Sedangkan tiga marga Raja Bius lainnya, Sirait, Manurung, dan Nadapdap dengan tegas menolak menandatangani kesepakatan itu. Adapun alasan mereka tidak menandatangani karena poin-poin tuntutan yang disampaikan masyarakat tidak ditampung dalam poin kesepakatan akhir yang berisi “Bahwa setiap pembangunan yang akan dilaksanakan di wilayah adat mereka harus terlebih dahulu didiskusikan dan mendapat persetujuan dari masyarakat adat Sigapiton”.
Ke dua, menurut Raja Bius Manurung, bahwa kekuatan para pihak sangat timpang.
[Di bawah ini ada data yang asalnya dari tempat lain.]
588. Exchange of Sphingomyelin (D18:1/20:0)
   Sm (D18:1/20:0), Sphingomyelin [extracellular] <=> Sm (D18:1/20:0), Sphingomyelin [boundary]

589. Exchange of Sphingomyelin (D18:1/20:1)
   Sm (D18:1/20:1), Sphingomyelin [extracellular] <=> Sm (D18:1/20:1), Sphingomyelin [boundary]

590. Exchange of Sphingomyelin (D18:1/21:0)
   Sm (D18:1/21:0), Sphingomyelin [extracellular] <=> Sm (D18:1/21:0), Sphingomyelin [boundary]

591. Exchange of Sphingomyelin (D18:1/22:0)
   Sm (D18:1/22:0), Sphingomyelin [extracellular] <=> Sm (D18:1/22:0), Sphingomyelin [boundary]

592. Exchange of Sphingomyelin (D18:1/22:1)
   Sm (D18:1/22:1), Sphingomyelin [extracellular] <=> Sm (D18:1/22:1), Sphingomyelin [boundary]

593. Exchange of Sphingomyelin (D18:1/23:0)
   Sm (D18:1/23:0), Sphingomyelin [extracellular] <=> Sm (D18:1/23:0), Sphingomyelin [boundary]

594. Exchange of Sphingomyelin (D18:0/24:0)
   Sm (D18:0/24:0), Sphingomyelin [extracellular] <=> Sm (D18:0/24:0), Sphingomyelin [boundary]

595. Exchange of Sphingomyelin (D18:0/25:0)
   Sm (D18:0/25:0), Sphingomyelin [extracellular] <=> Sm (D18:0/25:0), Sphingomyelin [boundary]

596. Exchange of Stearoyl Ethanolamide
   Stearoyl Ethanolamide [extracellular] <=> Stearoyl Ethanolamide [boundary]

597. Exchange of C14:0-Ethanolamide, Tetradecanoyl Ethanolamide
   C14:0-Ethanolamide, Tetradecanoyl Ethanolamide [extracellular] <=> C14:0-Ethanolamide, Tetradecanoyl Ethanolamide [boundary]

598. Exchange of Tridecanoyl Thanolamide (C13:0)
   Tridecanoyl Thanolamide (C13:0) [extracellular] <=> Tridecanoyl Thanolamide (C13:0) [boundary]

599. Exchange of W-Hydroxyl Arachidonic Acid
   10-HETE [extracellular] <=> 10-HETE [boundary]

600. Exchange of 1-Vaccenoyl-Cholesterol, Cholesterol-Ester (18:1, Delta 11)
   1-Vaccenoyl-Cholesterol, Cholesterol-Ester (18:1, Delta 11) [extracellular] <=> 1-Vaccenoyl-Cholesterol, Cholesterol-Ester (18:1, Delta 11) [boundary]

601. Exchange of 1-Linoleoyl-Cholesterol, Cholesterol-Ester (18:2, Delta 9, 12)
   1-Linoleoyl-Cholesterol, Cholesterol-Ester (18:2, Delta 9, 12) [extracellular] <=> 1-Linoleoyl-Cholesterol, Cholesterol-Ester (18:2, Delta 9, 12) [boundary]

602. Exchange of 1-Gamma-Linolenoyl-Cholesterol, Cholesterol-Ester (18:3, Delta 6, 9, 12)
   1-Gamma-Linolenoyl-Cholesterol, Cholesterol-Ester (18:3, Delta 6, 9, 12) [extracellular] <=> 1-Gamma-Linolenoyl-Cholesterol, Cholesterol-Ester (18:3, Delta 6, 9, 12) [boundary]

603. Exchange of Cholesteryl Arachidonate, Cholesterol-Ester (20:4, Delta 5, 8, 11, 14)
   Cholesteryl Arachidonate, Cholesterol-Ester (20:4, Delta 5,8,11,14) [extracellular] <=> Cholesteryl Arachidonate, Cholesterol-Ester (20:4, Delta 5,8,11,14) [boundary]

604. Exchange of 1-Timnodnoyl-Cholesterol, Cholesterol-Ester (20:5, Delta 5, 8, 11, 14, 17)
   1-Timnodnoyl-Cholesterol, Cholesterol-Ester (20:5, Delta 5,8,11,14,17) [extracellular] <=> 1-Timnodnoyl-Cholesterol, Cholesterol-Ester (20:5, Delta 5,8,11,14,17) [boundary]

605. Exchange of Cholesteryl Docosahexanoate, Cholesterol-Ester (22:6, Delta 4, 7, 10, 13, 16, 19)
   Cholesteryl Docosahexanoate, Cholesterol-Ester (22:6, Delta 4,7,10,13,16,19) [extracellular] <=> Cholesteryl Docosahexanoate, Cholesterol-Ester (22:6, Delta 4,7,10,13,16,19) [boundary]

606. Exchange of 11-Cis-Eicosenoate
   cis-gondoic acid [extracellular] <=> cis-gondoic acid [boundary]

607. Exchange of Laurate
   lauric acid [extracellular] <=> lauric acid [boundary]

608. Exchange of Tetradecenoate (N-C14:1)
   (9E)-tetradecenoic acid [extracellular] <=> (9E)-tetradecenoic acid [boundary]

609. Demand for Potassium
   K+ [cytosol] => K+ [boundary]
   Evidence: PMID 11015618 Closed in the default model.

610. Exchange of Hippurate (Benzoylglycinate)
   hippurate [extracellular] <=> hippurate [boundary]

611. P-Cresol Exchange
   P-Cresol [extracellular] <=> P-Cresol [boundary]

612. Exchange of Retinal
   retinal [extracellular] <=> retinal [boundary]

613. Exchange of L-Prolinylglycine
   L-Prolinylglycine [extracellular] <=> L-Prolinylglycine [boundary]

614. Demand for ITP, Nuclear
   ITP [nucleus] => ITP [boundary] Closed in the default model.

615. Exchange of AlaArgCys
   Alanyl-Arginyl-Cysteine [extracellular] <=> Alanyl-Arginyl-Cysteine [boundary]

616. Exchange of AlaArgGly
   Alanyl-Arginyl-Glycine [extracellular] <=> Alanyl-Arginyl-Glycine [boundary]

617. Exchange of AlaAsnLeu
   Alanyl-Asparaginyl-Leucine [extracellular] <=> Alanyl-Asparaginyl-Leucine [boundary]

618. Exchange of AlaGlyLys
   Alanyl-Glycyl-Lysine [extracellular] <=> Alanyl-Glycyl-Lysine [boundary]

619. Exchange of AlaHisAla
   Alanyl-Histidyl-Alanine [extracellular] <=> Alanyl-Histidyl-Alanine [boundary]

620. Exchange of AlaLysThr
   Alanyl-Lysine-Threonine [extracellular] <=> Alanyl-Lysine-Threonine [boundary]

621. Exchange of ArgAlaAla
   Arginyl-Alanyl-Alanine [extracellular] <=> Arginyl-Alanyl-Alanine [boundary]

622. Exchange of ArgAlaPhe
   Arginyl-Alanine-Phenylalanine [extracellular] <=> Arginyl-Alanine-Phenylalanine [boundary]

623. Exchange of ArgAlaThr
   Arginyl-Alanyl-Threonine [extracellular] <=> Arginyl-Alanyl-Threonine [boundary]

624. Exchange of ArgArg
   Arginyl-Arginine [extracellular] <=> Arginyl-Arginine [boundary]

625. Exchange of ArgArgLys
   Arginyl-Arginyl-Lysine [extracellular] <=> Arginyl-Arginyl-Lysine [boundary]

626. Exchange of ArgArgMet
   Arginyl-Arginyl-Metheonine [extracellular] <=> Arginyl-Arginyl-Metheonine [boundary]

627. Exchange of ArgCysGly
   Arginyl-Cystinyl-Glycine [extracellular] <=> Arginyl-Cystinyl-Glycine [boundary]

628. Exchange of ArgCysSer
   Arginyl-Cystinyl-Serine [extracellular] <=> Arginyl-Cystinyl-Serine [boundary]

629. Exchange of ArgGluGlu
   Arginyl-Glutamyl-Glutamate [extracellular] <=> Arginyl-Glutamyl-Glutamate [boundary]

630. Exchange of ArgGluPro
   Arginyl-Glutamyl-Proline [extracellular] <=> Arginyl-Glutamyl-Proline [boundary]

631. Exchange of ArgGlyGly
   Arginyl-Glycyl-Glycine [extracellular] <=> Arginyl-Glycyl-Glycine [boundary]

632. Exchange of ArgHisThr
   Arginyl-Histidyl-Threonine [extracellular] <=> Arginyl-Histidyl-Threonine [boundary]

633. Exchange of ArgLeuPhe
   Arginyl-Leucyl-Phenylalanine [extracellular] <=> Arginyl-Leucyl-Phenylalanine [boundary]

634. Exchange of ArgLysAsp
   Arginyl-Lysyl-Aspartate [extracellular] <=> Arginyl-Lysyl-Aspartate [boundary]

Subsystem: Exchange/demand reactions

Di satu sisi pihak BPODT didampingi oleh kapolres, bupati, sekda dan camat. Sementara masyarakat dipaksa berunding tanpa melibatkan lembaga pendamping yang dirasa lebih memahami hokum perundang-undangan dan konsekuensi dari setiap poin kesepakatan.
Ke tiga, waktu negosiasi yang dipaksakan harus selesai dan sampai malam membuat masyarakat adat tidak lagi bisa konsentrasi, di samping itu membatasi keterlibatan kaum perempuan karena waktu yang sampai larut malam, sementara transportasi ke desa sangat terbatas.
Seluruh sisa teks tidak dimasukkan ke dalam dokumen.